# [Task objective]
Below are records; copy exactly the line containing "Genes: lagg:B0E33_10030 or vei:Veis_0353" and every line after it, through the last.

# [Data section]
>>

195.3313 (emmamglass/PATHGENN): Tryptophan metabolism
Organism: Campylobacter coli
7 reactions and 7 genes.
The model file names no subsystems; reactions are grouped by the subsystem or pathway that their identifiers have in BiGG, VMH, KEGG or MetaCyc.

1. Indole Acetamide Hydrolase, EC 3.5.1.4
   Indole-3-acetamide + H2O => Indoleacetate + NH3  (cytosol)
   Genes: lagg:B0E33_10030 or vei:Veis_0353

2. 3-Indoleacetonitrile aminohydrolase, EC 3.5.5.1
   3-Indoleacetonitrile + 2 H2O <=> NH3 + Indoleacetate  (cytosol)
   Genes: ccc:G157_03665

3. Arylformamidase, EC 3.5.1.9
   N-Formylkynurenine + H2O <=> L-Kynurenine + Formate + H+  (cytosol)
   Genes: ccoo:ATE51_00720

4. Aryl-formylamine amidohydrolase, EC 3.5.1.9
   5-Hydroxy-N-formylkynurenine + H2O <=> 5-Hydroxykynurenine + Formate + H+  (cytosol)
   Genes: ccoo:ATE51_00720

5. N-Formylanthranilate amidohydrolase, EC 3.5.1.9
   Formylanthranilate + H2O <=> Formate + H+ + Anthranilate  (cytosol)
   Genes: ccoo:ATE51_00720

6. Hydorogen-peroxide:hydrogen-peroxide oxidoreductase, EC 1.11.1.21, 1.11.1.6
   2 3-Hydroxyanthranilate + 4 O2 => 2 O2- + Cinnavalininate + 2 H2O2 + 2 H+  (cytosol)
   Genes: ccoi:YSU_01960 or ccq:N149_1504

7. 2-Aminomuconate Aminohydrolase, EC 3.5.99.5
   o-Aminomuconate + H2O => NH3 + 4-Oxalocrotonate  (cytosol)
   Genes: ruf:TH63_01400

Genes: lagg:B0E33_10030, vei:Veis_0353, ccc:G157_03665, ccoo:ATE51_00720, ccoi:YSU_01960, ccq:N149_1504, ruf:TH63_01400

<<

# [Written solution]
   Genes: lagg:B0E33_10030 or vei:Veis_0353

2. 3-Indoleacetonitrile aminohydrolase, EC 3.5.5.1
   3-Indoleacetonitrile + 2 H2O <=> NH3 + Indoleacetate  (cytosol)
   Genes: ccc:G157_03665

3. Arylformamidase, EC 3.5.1.9
   N-Formylkynurenine + H2O <=> L-Kynurenine + Formate + H+  (cytosol)
   Genes: ccoo:ATE51_00720

4. Aryl-formylamine amidohydrolase, EC 3.5.1.9
   5-Hydroxy-N-formylkynurenine + H2O <=> 5-Hydroxykynurenine + Formate + H+  (cytosol)
   Genes: ccoo:ATE51_00720

5. N-Formylanthranilate amidohydrolase, EC 3.5.1.9
   Formylanthranilate + H2O <=> Formate + H+ + Anthranilate  (cytosol)
   Genes: ccoo:ATE51_00720

6. Hydorogen-peroxide:hydrogen-peroxide oxidoreductase, EC 1.11.1.21, 1.11.1.6
   2 3-Hydroxyanthranilate + 4 O2 => 2 O2- + Cinnavalininate + 2 H2O2 + 2 H+  (cytosol)
   Genes: ccoi:YSU_01960 or ccq:N149_1504

7. 2-Aminomuconate Aminohydrolase, EC 3.5.99.5
   o-Aminomuconate + H2O => NH3 + 4-Oxalocrotonate  (cytosol)
   Genes: ruf:TH63_01400

Genes: lagg:B0E33_10030, vei:Veis_0353, ccc:G157_03665, ccoo:ATE51_00720, ccoi:YSU_01960, ccq:N149_1504, ruf:TH63_01400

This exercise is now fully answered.